I think Gritty Realism is probably how most people should be playing, since they don't run that many fights, and they want a more narrative-driven experience. 50 magic items doesn't seem so bad when it takes them a whole week to shrug off maximum hit point reductions and poisons/diseases. Plus, it would let all those badass magic items that are basically just extra spells lots for fullcasters make a lot more sense too. 1-3 fights, short rest. 1-3 fights, short rest. 1-3 fights, long rest.

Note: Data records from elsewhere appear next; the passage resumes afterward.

Cholesterol metabolism in Ewingella americana BRK18a
Subsystem of AGORA2 Ewingella americana BRK18a, a genome-scale metabolic model of Ewingella americana BRK18a, version 2.01. It holds 4 reactions and 6 genes.

1. Dimethylallyltranstransferase, EC 2.5.1.1
   Dimethylallyl diphosphate + Isopentenyl diphosphate → Geranyl diphosphate + Diphosphate  (cytosol)
   Genes: unknown gene and (A8A01_RS14600 or A8A01_RS32805) and (A8A01_RS09115 or A8A01_RS26490) and unknown gene

2. Geranyltranstransferase, EC 2.5.1.10
   Geranyl diphosphate + Isopentenyl diphosphate → Farnesyl diphosphate + Diphosphate  (cytosol)
   Genes: unknown gene and (A8A01_RS09115 or A8A01_RS26490) and (A8A01_RS14600 or A8A01_RS32805) and unknown gene

3. Farnesyltranstransferase, EC 2.5.1.29
   Farnesyl diphosphate + Isopentenyl diphosphate → 2-trans,6-trans,10-trans-geranylgeranyl diphosphate(3-) + Diphosphate  (cytosol)
   Genes: A8A01_RS32805 or A8A01_RS14600

4. Farnesyltranstransferase (Trans, Trans, Cis-Geranylgeranyl Diphosphate-Generating), EC 2.5.1.-
   Farnesyl diphosphate + Isopentenyl diphosphate → Diphosphate + trans,trans,cis-Geranylgeranyl diphosphate  (cytosol)
   Genes: A8A01_RS08665 or A8A01_RS21115
One subsystem of Nitrospiraceae bacterium isolate NOB02 (Dengtongchu/Genome-metabolic-model), a genome-scale metabolic model of Nitrospiraceae bacterium: 3 reactions and 1 gene.
The model file names no subsystems; reactions are grouped by the subsystem or pathway that their identifiers have in BiGG, VMH, KEGG or MetaCyc.

1. Cellulose synthase  UDP forming
   H2O [cytosol] + 4 UDPglucose [cytosol] → Cellulose (n=4 repeating units) [periplasm] + 4 H+ [cytosol] + 4 UDP [cytosol]
   Genes: MEX5280741_1

2. Endo 1 4 D glucanase cellolose
   Cellulose (n=4 repeating units) + H2O → 2 Cellobiose  (periplasm)

3. Beta glucosidase  periplasmic
   Cellobiose + H2O → 2 D-Glucose  (periplasm)

Subsystem: Cell Envelope Biosynthesis, Cellulose Metabolism
Path2Models BMID000000140230: Fatty acid degradation
Organism: Candida dubliniensis (strain CD36 / ATCC MYA-646 / CBS 7987 / NCPF 3949 / NRRL Y-17841)
18 reactions and 21 genes.
The model assigns no subsystems; reactions are grouped by the KEGG pathway of their KEGG reaction. Arrows are two-way because the pipeline did not curate directions.

1. Butanoyl-CoA:oxygen 2-oxidoreductase, EC 1.3.3.6, 1.3.8.1, 1.3.8.7, 1.3.99.-, 1.3.99.2, 1.3.99.3
   H(+) + crotonoyl-CoA(4-) + FADH2 <=> H(+) + butanoyl-CoA + FAD  (intracellular)
   Genes: CD36_34410 or POX1 or PXP2 or POX1-3
   KEGG R01175

2. butanoyl-CoA:acetyl-CoA C-butanoyltransferase, EC 2.3.1.155, 2.3.1.16, 2.3.1.9
   CoA + 3-oxohexanoyl-CoA <=> acetyl-CoA(4-) + butanoyl-CoA  (intracellular)
   Genes: ERG10 or POT1-2 or POT1 or FOX3
   KEGG R01177

3. Hexanoyl-CoA:acetyl-CoA C-acyltransferase, EC 2.3.1.155, 2.3.1.16, 2.3.1.9
   CoA + 3-oxooctanoyl-CoA <=> acetyl-CoA(4-) + hexanoyl-CoA  (intracellular)
   Genes: POT1-2 or POT1 or FOX3
   KEGG R04747

4. Octanoyl-CoA:acetyl-CoA C-acyltransferase, EC 2.3.1.155, 2.3.1.16, 2.3.1.9
   CoA + 3-oxodecanoyl-CoA <=> acetyl-CoA(4-) + octanoyl-CoA(4-)  (intracellular)
   Genes: POT1-2 or POT1 or FOX3
   KEGG R03778

5. Decanoyl-CoA:acetyl-CoA C-acyltransferase, EC 2.3.1.155, 2.3.1.16, 2.3.1.9
   CoA + 3-oxolauroyl-CoA <=> acetyl-CoA(4-) + decanoyl-CoA  (intracellular)
   Genes: POT1-2 or POT1 or FOX3
   KEGG R04742

6. Lauroyl-CoA:acetyl-CoA C-acyltransferase, EC 2.3.1.155, 2.3.1.16, 2.3.1.9
   CoA + 3-oxotetradecanoyl-CoA <=> acetyl-CoA(4-) + lauroyl-CoA(4-)  (intracellular)
   Genes: POT1-2 or POT1 or FOX3
   KEGG R03858

7. myristoyl-CoA:acetylCoA C-myristoyltransferase, EC 2.3.1.155, 2.3.1.16, 2.3.1.9
   CoA + 3-oxopalmitoyl-CoA(4-) <=> acetyl-CoA(4-) + myristoyl-CoA(4-)  (intracellular)
   Genes: POT1-2 or POT1 or FOX3
   KEGG R03991

8. Acetyl-CoA:acetyl-CoA C-acetyltransferase, EC 2.3.1.16, 2.3.1.9
   CoA + acetoacetyl-CoA(4-) <=> 2 acetyl-CoA(4-)  (intracellular)
   Genes: ERG10
   KEGG R00238

9. Tetradecanoyl-CoA:(acceptor) 2,3-oxidoreductase, EC 1.3.3.6, 1.3.8.7, 1.3.8.8, 1.3.8.9, 1.3.99.-, 1.3.99.13, 1.3.99.3
   H(+) + myristoyl-CoA(4-) + FAD <=> H(+) + FADH2 + trans-tetradec-2-enoyl-CoA  (intracellular)
   Genes: CD36_34410 or POX1 or PXP2 or POX1-3 or ETR1
   KEGG R03990

10. Lauroyl-CoA:(acceptor) 2,3-oxidoreductase, EC 1.3.3.6, 1.3.8.7, 1.3.8.8, 1.3.99.-, 1.3.99.13, 1.3.99.3
   H(+) + lauroyl-CoA(4-) + FAD <=> H(+) + FADH2 + trans-dodec-2-enoyl-CoA(4-)  (intracellular)
   Genes: CD36_34410 or POX1 or PXP2 or POX1-3 or ETR1
   KEGG R03857

11. Decanoyl-CoA:(acceptor) 2,3-oxidoreductase, EC 1.3.3.6, 1.3.8.7, 1.3.8.8, 1.3.99.-, 1.3.99.13, 1.3.99.3
   H(+) + FADH2 + trans-dec-2-enoyl-CoA <=> H(+) + decanoyl-CoA + FAD  (intracellular)
   Genes: CD36_34410 or POX1 or PXP2 or POX1-3 or ETR1
   KEGG R04754

12. Octanoyl-CoA:oxygen 2-oxidoreductase, EC 1.3.3.6, 1.3.8.7, 1.3.8.8, 1.3.99.-, 1.3.99.13, 1.3.99.3
   H(+) + octanoyl-CoA(4-) + FAD <=> H(+) + FADH2 + trans-oct-2-enoyl-CoA  (intracellular)
   Genes: CD36_34410 or POX1 or PXP2 or POX1-3 or ETR1
   KEGG R03777

13. Hexanoyl-CoA:(acceptor) 2,3-oxidoreductase, EC 1.3.3.6, 1.3.8.1, 1.3.8.7, 1.3.8.8, 1.3.99.-, 1.3.99.13, 1.3.99.2, 1.3.99.3
   H(+) + FADH2 + trans-hex-2-enoyl-CoA <=> H(+) + hexanoyl-CoA + FAD  (intracellular)
   Genes: CD36_34410 or POX1 or PXP2 or POX1-3 or ETR1
   KEGG R04751

14. Fatty acid,reduced-flaboprotein:oxygen oxidoreductase (RH-hydroxylating or -epoxidizing), EC 1.14.14.1
   2-hydroxy fatty acid + H2O + an oxidized flavoprotein <=> a reduced flavoprotein + dioxygen + fatty acid anion  (intracellular)
   Genes: DIT2
   KEGG R04121

15. Aldehyde:NAD+ oxidoreductase, EC 1.2.1.3, 1.2.1.5
   H2O + aldehyde + NAD(+) <=> 2 H(+) + NADH(2-) + fatty acid anion  (intracellular)
   Genes: ALD5
   KEGG R00538, R00631

16. primary_alcohol:NAD+ oxidoreductase, EC 1.1.1.1, 1.1.1.71
   H(+) + NADH(2-) + aldehyde <=> NAD(+) + a primary alcohol  (intracellular)
   Genes: ADH2 or CD36_19080 or ADH5 or FDH3 or ADH1
   KEGG R00623, R07326

17. Palmitoyl-CoA:oxygen 2-oxidoreductase, EC 1.3.3.6, 1.3.8.7, 1.3.8.8, 1.3.8.9, 1.3.99.-, 1.3.99.13, 1.3.99.3
   H(+) + palmitoyl-CoA + FAD <=> H(+) + FADH2 + (E)-hexadec-2-enoyl-CoA  (intracellular)
   Genes: CD36_34410 or POX1 or PXP2 or POX1-3 or ETR1
   KEGG R01279

18. Palmitate:CoA ligase (AMP-forming), EC 6.2.1.12, 6.2.1.3
   diphosphate(3-) + AMP + palmitoyl-CoA <=> palmitate + CoA + ATP  (intracellular)
   Genes: FAA4 or FAA2-3 or FAA21 or FAA2 or CD36_29840
   KEGG R01280
A KEGG organism pathway
Organism: Staphylococcus sp. AntiMn-1 (Prokaryotes > Bacteria > Bacilli > Staphylococcus)
Only part of this genome's gene assignments is listed here.

Genes:
  AOB58_499: dihydrofolate reductase [K00287; EC 1.5.1.3]
  AOB58_1436: Homocysteine/selenocysteine methylase [K00547; EC 2.1.1.10]
  AOB58_498: thymidylate synthase [K00560; EC 2.1.1.45]
  AOB58_2634: serine hydroxymethyltransferase [K00600; EC 2.1.2.1]
  AOB58_390: 5-formyltetrahydrofolate cyclo-ligase [K01934; EC 6.3.3.2]

The pathway described above: Folate transport and metabolism - Staphylococcus sp. AntiMn-1
KEGG pathway stap04981
Class: Organismal Systems > Digestive system
A KEGG organism pathway
Organism: Proteus terrae subsp. cibarius (Prokaryotes > Bacteria > Enterobacteria > Proteus)

[Reaction sequence 1]
1) Pyruvate + Thiamin diphosphate => 2-(alpha-Hydroxyethyl)thiamine diphosphate. Pyruvate + Thiamin diphosphate <=> 2-(alpha-Hydroxyethyl)thiamine diphosphate + CO2 (R00014, EC 1.2.4.1). Catalysed by pyruvate dehydrogenase E1 component: aceE (F9282_13715).
2) 2-(alpha-Hydroxyethyl)thiamine diphosphate + Enzyme N6-(lipoyl)lysine <=> [Dihydrolipoyllysine-residue acetyltransferase] S-acetyldihydrolipoyllysine + Thiamin diphosphate (R03270, EC 1.2.4.1). Catalysed by pyruvate dehydrogenase E1 component: aceE.
3) [Dihydrolipoyllysine-residue acetyltransferase] S-acetyldihydrolipoyllysine <=> Acetyl-CoA + Enzyme N6-(dihydrolipoyl)lysine. Acetyl-CoA + Enzyme N6-(dihydrolipoyl)lysine <=> CoA + [Dihydrolipoyllysine-residue acetyltransferase] S-acetyldihydrolipoyllysine (R02569, EC 2.3.1.12). Catalysed by pyruvate dehydrogenase E2 component (dihydrolipoyllysine-residue acetyltransferase): aceF (F9282_13710).
Alternative to steps 1-3: Pyruvate => Acetyl-CoA. Pyruvate + CoA + NAD+ <=> Acetyl-CoA + CO2 + NADH + H+ (R00209, EC 1.2.1.104). Catalysed by pyruvate dehydrogenase E1 component: aceE; dihydrolipoyl dehydrogenase: lpdA (F9282_13705); pyruvate dehydrogenase E2 component (dihydrolipoyllysine-residue acetyltransferase): aceF.
4) Enzyme N6-(dihydrolipoyl)lysine <=> Enzyme N6-(lipoyl)lysine. Enzyme N6-(dihydrolipoyl)lysine + NAD+ <=> Enzyme N6-(lipoyl)lysine + NADH + H+ (R07618, EC 1.8.1.4). Catalysed by dihydrolipoyl dehydrogenase: lpdA.

[Reaction sequence 2]
1) Acetyl-CoA <=> Acetyl phosphate. Acetyl-CoA + Orthophosphate <=> CoA + Acetyl phosphate (R00230, EC 2.3.1.8). Catalysed by phosphate acetyltransferase: F9282_12540; putative phosphotransacetylase: F9282_17395.
2) Acetyl phosphate <=> Acetate. ATP + Acetate <=> ADP + Acetyl phosphate (R00315, EC 2.7.2.1). Catalysed by acetate kinase: F9282_12535.

[Reaction sequence 3]
1) Phosphoenolpyruvate + CO2 => Oxaloacetate. Orthophosphate + Oxaloacetate <=> H2O + Phosphoenolpyruvate + CO2 (R00345, EC 4.1.1.31). Catalysed by phosphoenolpyruvate carboxylase: F9282_00460.
2) Oxaloacetate <=> (S)-Malate. (S)-Malate + NAD+ <=> Oxaloacetate + NADH + H+ (R00342, EC 1.1.1.37). Catalysed by malate dehydrogenase: mdh (F9282_01360).

[Further reactions]
(S)-Malate <=> Pyruvate + CO2. (S)-Malate + NADP+ <=> Pyruvate + CO2 + NADPH + H+ (R00216, EC 1.1.1.40). Catalysed by malate dehydrogenase (oxaloacetate-decarboxylating)(NADP+): F9282_11275.
Pyruvate <=> Phosphoenolpyruvate. ATP + Pyruvate + H2O <=> AMP + Phosphoenolpyruvate + Orthophosphate (R00199, EC 2.7.9.2). Catalysed by pyruvate, water dikinase: ppsA (F9282_08435).
Phosphoenolpyruvate => Pyruvate. ATP + Pyruvate <=> ADP + Phosphoenolpyruvate (R00200, EC 2.7.1.40). Catalysed by pyruvate kinase: pyk (F9282_10030), pykF (F9282_08505), pyk (F9282_15990).
Acetyl phosphate => Acetate. Acetyl phosphate + H2O <=> Acetate + Orthophosphate (R00317, EC 3.6.1.7). Catalysed by acylphosphatase: F9282_06025.
Acetyl-CoA + Formate <=> Pyruvate. Acetyl-CoA + Formate <=> CoA + Pyruvate (R00212, EC 2.3.1.54). Catalysed by formate C-acetyltransferase: pflB (F9282_05770).
Acetate <=> Acetyl adenylate. ATP + Acetate <=> Diphosphate + Acetyl adenylate (R00316, EC 6.2.1.1). Catalysed by acetyl-CoA synthetase: acs (F9282_19290).
Acetyl adenylate <=> Acetyl-CoA. Acetyl adenylate + CoA <=> AMP + Acetyl-CoA (R00236, EC 6.2.1.1). Catalysed by acetyl-CoA synthetase: acs.
Acetyl-CoA => (S)-Malate. (S)-Malate + CoA <=> Acetyl-CoA + H2O + Glyoxylate (R00472, EC 2.3.3.9). Catalysed by malate synthase: aceB (F9282_17960).
(S)-Malate <=> Pyruvate. (S)-Malate + NAD+ <=> Pyruvate + CO2 + NADH + H+ (R00214, EC 1.1.1.38). Catalysed by malate dehydrogenase (oxaloacetate-decarboxylating): F9282_05430.
Pyruvate => Acetate. Pyruvate + Ubiquinone + H2O <=> Acetate + Ubiquinol + CO2 (R03145, EC 1.2.5.1). Catalysed by pyruvate dehydrogenase (quinone): poxB (F9282_00500).
Acetyl-CoA => Malonyl-CoA. ATP + Acetyl-CoA + HCO3- <=> ADP + Orthophosphate + Malonyl-CoA (R00742, EC 6.4.1.2). Catalysed by acetyl-CoA carboxylase, biotin carboxylase subunit: accC (F9282_02380); acetyl-CoA carboxylase carboxyl transferase subunit alpha: accA (F9282_15230), accA (F9282_09370); acetyl-CoA carboxylase carboxyl transferase subunit beta: accD (F9282_12615); acetyl-CoA carboxylase biotin carboxyl carrier protein: accB (F9282_02385); acetyl-CoA/propionyl-CoA/long-chain acyl-CoA carboxylase, biotin carboxylase, biotin carboxyl carrier protein: F9282_01995.
Acetyl-CoA => alpha-Isopropylmalate. alpha-Isopropylmalate + CoA <=> Acetyl-CoA + 3-Methyl-2-oxobutanoic acid + H2O (R01213, EC 2.3.3.13). Catalysed by 2-isopropylmalate synthase: leuA (F9282_13915).
Pyruvate <=> (R)-Lactate. (R)-Lactate + Quinone <=> Pyruvate + Hydroquinone (R11591, EC 1.1.5.12). Catalysed by D-lactate dehydrogenase (quinone): F9282_07090.
(R)-Lactate <=> Pyruvate. (R)-Lactate + NAD+ <=> Pyruvate + NADH + H+ (R00704, EC 1.1.1.28). Catalysed by D-lactate dehydrogenase (quinone): F9282_07090; D-lactate dehydrogenase: F9282_09885.
Oxaloacetate <=> Phosphoenolpyruvate. ATP + Oxaloacetate <=> ADP + Phosphoenolpyruvate + CO2 (R00341, EC 4.1.1.49). Catalysed by phosphoenolpyruvate carboxykinase (ATP): pckA (F9282_19195).
Phosphoenolpyruvate => Pyruvate. Nucleoside triphosphate + Pyruvate <=> NDP + Phosphoenolpyruvate (R02320, EC 2.7.1.40). Catalysed by pyruvate kinase: pyk, pykF.
(S)-Malate <=> Fumarate. (S)-Malate <=> Fumarate + H2O (R01082, EC 4.2.1.2). Catalysed by fumarate hydratase, class II: fumC (F9282_09045).
Fumarate => Succinate. Quinone + Succinate <=> Hydroquinone + Fumarate (R02164, EC 1.3.5.1). Catalysed by succinate dehydrogenase flavoprotein subunit: frdA (F9282_02135); succinate dehydrogenase iron-sulfur subunit: F9282_02130; succinate dehydrogenase subunit C: frdC (F9282_02125); succinate dehydrogenase subunit D: frdD (F9282_02120).
Acetaldehyde <=> Acetyl-CoA. Acetaldehyde + CoA + NAD+ <=> Acetyl-CoA + NADH + H+ (R00228, EC 1.2.1.10). Catalysed by acetaldehyde dehydrogenase (acetylating): F9282_17425; acetaldehyde dehydrogenase / alcohol dehydrogenase: adhE (F9282_10655).
Acetaldehyde <=> Acetate. Acetaldehyde + NAD+ + H2O <=> Acetate + NADH + H+ (R00710, EC 1.2.1.3). Catalysed by aldehyde dehydrogenase (NAD+): F9282_14030.
Ethanol <=> Acetaldehyde. Ethanol + NAD+ <=> Acetaldehyde + NADH + H+ (R00754, EC 1.1.1.1). Catalysed by S-(hydroxymethyl)glutathione dehydrogenase / alcohol dehydrogenase: F9282_04820; acetaldehyde dehydrogenase / alcohol dehydrogenase: adhE; alcohol dehydrogenase: yiaY (F9282_05520).
(R)-S-Lactoylglutathione => (R)-Lactate. (R)-S-Lactoylglutathione + H2O <=> Glutathione + (R)-Lactate (R01736, EC 3.1.2.6). Catalysed by hydroxyacylglutathione hydrolase: gloB (F9282_03855), F9282_05890.
(R)-Lactaldehyde <=> Methylglyoxal. (R)-Lactaldehyde + NAD+ <=> Methylglyoxal + NADH + H+ (R02527, EC 1.1.1.79). Catalysed by glyoxylate/hydroxypyruvate reductase: ghrA (F9282_10185).
(R)-S-Lactoylglutathione <=> Methylglyoxal. (R)-S-Lactoylglutathione <=> Glutathione + Methylglyoxal (R02530, EC 4.4.1.5). Catalysed by lactoylglutathione lyase: gloA (F9282_08585).

[Other genes on the map]
ghrB (F9282_13450): glyoxylate/hydroxypyruvate reductase GhrB [K00090; EC 1.1.1.79, 1.1.1.81, 1.1.1.215]

Name of this pathway: Pyruvate metabolism - Proteus terrae subsp. cibarius
KEGG pathway pcib00620
Class: Metabolism > Carbohydrate metabolism

[Modules complete in this genome]
Phosphate acetyltransferase-acetate kinase pathway, acetyl-CoA => acetate (M00579)
CAM (Crassulacean acid metabolism), dark (M00168)
Pyruvate oxidation, pyruvate => acetyl-CoA (M00307)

Seems like it would balance things a lot more.

People often try to defend the design by broadening the scope of "encounter" from resource consuming combat encounters to add literally any sort of social or exploration encounter even though those rarely include notable resource attrition (if any) & it causes a lot of confusion because social & exploration encounters are not included in what is written on DMG84.
Great break down. I've never really looked too hard at this as we just play and roll with it. Analyzing it further with experience from years of play (within the life of 5e anyways) it makes sense. Some things I felt were "kinda odd" makes better sense with a deeper look. It definitely won't stop me from upgrading but it is something I do hope gets addressed.